Contratação do financiamento e início do pagamento
Após aprovação na validação de dados, o estudante tem prazo para comparecer a uma agência da Caixa Econômica Federal e formalizar o contrato. É obrigatória a presença de fiadores ou a contratação de fundo garantidor, conforme as regras vigentes. O contrato estabelece o percentual de financiamento do curso, que pode chegar a 100% das mensalidades em alguns casos. Durante o período de utilização do financiamento, enquanto cursa a graduação, o estudante paga apenas juros trimestrais de valor reduzido. Essa fase é conhecida como período de utilização e se estende até a conclusão do curso.
Após formatura, inicia-se o período de carência de 18 meses, durante o qual o estudante continua pagando apenas os juros trimestrais. Esse prazo visa permitir que o recém-formado consiga inserção no mercado de trabalho antes de começar a amortizar o valor principal da dívida. Terminada a carência, começa efetivamente a fase de amortização do financiamento. O valor das parcelas é calculado conforme a renda do contratante, respeitando o limite de 20% da renda bruta mensal. O prazo de amortização pode se estender por até três vezes o período financiado, mais 12 meses.
Regras de parcelamento e quitação da dívida estudantil
O sistema de amortização do Fies utiliza metodologia específica que considera a capacidade de pagamento do devedor. As parcelas mensais não podem comprometer mais de 20% da renda bruta do egresso. Para comprovar a renda, o ex-estudante deve apresentar documentação anualmente à Caixa Econômica Federal. Caso esteja desempregado ou com renda insuficiente, pode solicitar suspensão temporária das parcelas. O valor mínimo de parcela estabelecido é de R$ 200,00 em 2026. Todas as prestações são corrigidas pelos índices oficiais estabelecidos em contrato.
O Fies permite quitação antecipada do saldo devedor a qualquer momento, com descontos sobre os juros futuros. Estudantes que optam por liquidar o débito antes do prazo final podem obter redução significativa no valor total pago. O programa também oferece possibilidade de renegociação em casos de inadimplência, desde que o devedor comprove dificuldades financeiras. Parcelas em atraso sofrem incidência de multa e juros de mora. A manutenção do pagamento em dia é fundamental para evitar a inscrição do nome em cadastros de restrição de crédito e demais consequências legais do não pagamento.

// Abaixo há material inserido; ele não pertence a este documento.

TARDBP interacts with ARF6 (IntAct) [PMID 17353931]; ARHGAP1 (BioGRID) [PMID 35831314]; ARHGEF10L (BioGRID) [PMID 32203420]; ARHGEF17 (BioGRID) [PMID 32203420]; ARHGEF28 (BioGRID) [PMID 22941224]; ARL16 (IntAct/BioGRID) [PMID 32814053, 35844135]; ASB13 (IntAct) [PMID 32814053]; ASB3 (IntAct) [PMID 32814053]; ASB9 (IntAct) [PMID 32814053]; ASIC4 (IntAct) [PMID 32814053]; ASPH (BioGRID) [PMID 20020773]; ATF1 (BioGRID) [PMID 20720006, 26334913, 35271311, 35831314]; ATF3 (IntAct) [PMID 32814053]; ATG16L1 (BioGRID) [PMID 30196744]; ATG7 (IntAct) [PMID 32814053]; ATIC (BioGRID) [PMID 22939629]; ATP1B1 (BioGRID) [PMID 29715546]; ATP1B2 (BioGRID) [PMID 29715546]; ATP5F1A (BioGRID) [PMID 20020773]; ATP6V1B1 (IntAct) [PMID 32814053]; ATXN2 (IntAct/DIP/BioGRID) [PMID 20740007, 26344197]; ATXN2L (BioGRID) [PMID 20020773]; BAG1 (BioGRID) [PMID 34428256]; BAG2 (BioGRID) [PMID 20020773]; BAG6 (IntAct/BioGRID) [PMID 32814053, 35542047].
TARDBP interacts with BAHD1 (IntAct) [PMID 32814053]; BAP1 (BioGRID) [PMID 35446349]; BCLAF1 (BioGRID) [PMID 20020773]; BEX5 (IntAct) [PMID 32814053]; BIRC3 (BioGRID) [PMID 30948266]; BIRC5 (IntAct) [PMID 32814053]; BMI1 (IntAct/BioGRID) [PMID 24457600, 34316702]; BRCA1 (BioGRID) [PMID 18391021]; BRD4 (BioGRID) [PMID 32416067]; BTBD1 (IntAct) [PMID 32814053]; BTD (BioGRID) [PMID 35831314]; BTF3 (BioGRID) [PMID 33644029]; C1QBP (BioGRID) [PMID 20020773]; C6orf141 (IntAct) [PMID 32814053]; C8orf48 (IntAct) [PMID 32814053]; CAND1 (IntAct/BioGRID) [PMID 21145461]; CAPRIN1 (BioGRID) [PMID 20020773]; CASP3 (BIND) [PMID 16179924]; CASP7 (BIND) [PMID 16179924]; CAV1 (IntAct/BioGRID) [PMID 31980649]; CBLB (IntAct) [PMID 32814053]; CBLC (IntAct) [PMID 32814053]; CBX2 (IntAct) [PMID 32814053]; CCAR2 (BioGRID) [PMID 20020773]; CCIN (IntAct) [PMID 32814053].
TARDBP interacts with CCNF (BioGRID) [PMID 31577344, 33729478, 35231559, 36114006]; CCNO (HPRD) [PMID 15231747]; CDC16 (IntAct) [PMID 32814053]; CDC23 (IntAct) [PMID 32814053]; CDC37 (BioGRID) [PMID 16611982]; CDC5L (IntAct/BioGRID) [PMID 20020773, 20467437]; CDK4 (BioGRID) [PMID 20020773]; CDK9 (BioGRID) [PMID 26209609, 27684187]; CELF1 (IntAct/BioGRID) [PMID 20020773, 29395067, 32814053]; CEP290 (IntAct/BioGRID) [PMID 26638075]; CEP70 (IntAct) [PMID 32814053]; CFAP100 (IntAct) [PMID 32814053]; CFTR (IntAct/BioGRID) [PMID 26618866, 31324722, 36012204]; CHD2 (IntAct) [PMID 29153328]; CHEK2 (IntAct/BioGRID) [PMID 23178491]; CHMP2A (BioGRID) [PMID 29715546]; CHMP4C (BioGRID) [PMID 31586073]; CIC (BioGRID) [PMID 29844126]; CIT (BioGRID) [PMID 31586073]; CKB (BioGRID) [PMID 29715546]; CLN5 (BioGRID) [PMID 29715546]; CLPP (IntAct) [PMID 32814053]; CNP (BioGRID) [PMID 29715546]; CORO1A (BioGRID) [PMID 29715546]; CPSF1 (BioGRID) [PMID 20020773].
TARDBP interacts with CRLF3 (IntAct) [PMID 32814053]; CRY1 (IntAct) [PMID 23133559]; CSNK1D (IntAct) [PMID 32814053]; CSTF1 (BioGRID) [PMID 26344197]; CTDSPL2 (BioGRID) [PMID 26674342]; CTNNB1 (BioGRID) [PMID 27684187]; CTSB (BIND) [PMID 16179924]; CTTN (IntAct) [PMID 28877994]; CUL2 (BioGRID) [PMID 26751167]; CUL3 (IntAct/BioGRID) [PMID 21145461, 35563538]; CUL7 (BioGRID) [PMID 24711643]; CYLD (BioGRID) [PMID 27591049]; DAP3 (BioGRID) [PMID 20020773]; DBF4 (IntAct/BioGRID) [PMID 30021884]; DCAF7 (IntAct) [PMID 32814053]; DCAF8 (IntAct) [PMID 32814053]; DCD (BioGRID) [PMID 20020773]; DDI2 (IntAct) [PMID 32814053]; DDRGK1 (BioGRID) [PMID 32807901]; DDX1 (BioGRID) [PMID 35831314]; DDX17 (IntAct/BioGRID) [PMID 20020773, 32814053, 35831314]; DDX21 (BioGRID) [PMID 20020773, 35271311]; DDX39B (BioGRID) [PMID 29715546]; DDX3X (IntAct/BioGRID) [PMID 20020773, 32814053, 35831314]; DDX41 (IntAct) [PMID 25920683].
TARDBP interacts with DDX5 (IntAct/BioGRID) [PMID 20020773, 32814053, 35831314]; DDX50 (BioGRID) [PMID 20020773]; DDX6 (BioGRID) [PMID 20020773]; DEAF1 (IntAct) [PMID 32814053]; DHX15 (BioGRID) [PMID 35831314]; DHX30 (BioGRID) [PMID 20020773]; DHX36 (BioGRID) [PMID 20020773]; DHX57 (BioGRID) [PMID 20020773]; DHX9 (BioGRID) [PMID 20020773, 35271311]; DIMT1 (BioGRID) [PMID 20020773]; DNAJA3 (IntAct) [PMID 32814053]; DNAJB2 (BioGRID) [PMID 26936937]; DNAJB6 (BioGRID) [PMID 20020773]; DOT1L (BioGRID) [PMID 35850772]; DPF1 (IntAct) [PMID 32814053]; DPP9 (IntAct) [PMID 32814053]; DPYSL2 (BioGRID) [PMID 35831314]; DSC1 (BioGRID) [PMID 20020773]; DSP (BioGRID) [PMID 20020773]; DYRK1A (BioGRID) [PMID 30773093]; EED (IntAct/BioGRID) [PMID 24457600, 32814053]; EEF1A1 (BioGRID) [PMID 29715546]; EEF1G (BioGRID) [PMID 20020773]; EEF2 (BioGRID) [PMID 20020773]; EIF2S3 (BioGRID) [PMID 20020773].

Modalidades especiais e benefícios complementares do programa
O Fies Social representa a principal modalidade especial do programa, destinada exclusivamente a estudantes com renda familiar per capita de até um salário mínimo. Nessa categoria, as taxas de juros são zero, tornando o financiamento ainda mais acessível. Professores da rede pública de educação básica têm condições diferenciadas quando buscam financiamento para licenciaturas. Estudantes de cursos com avaliação positiva no Sistema Nacional de Avaliação da Educação Superior (Sinaes) recebem prioridade na concessão do financiamento. Instituições bem avaliadas pelo Ministério da Educação possuem maior número de vagas disponibilizadas.
O programa contempla também o Programa de Financiamento Estudantil (P-Fies), uma modalidade complementar com recursos de fundos constitucionais e de desenvolvimento. Essa vertente possui regras específicas de juros e prazos, geralmente com taxas um pouco superiores ao Fies tradicional. Estudantes que não se enquadram nos critérios do Fies convencional podem buscar essa alternativa. A escolha entre as modalidades depende do perfil socioeconômico e da disponibilidade de vagas em cada processo seletivo. O acompanhamento regular dos editais publicados pelo Ministério da Educação garante acesso às informações atualizadas sobre todas as opções de financiamento disponíveis para o ensino superior privado no país.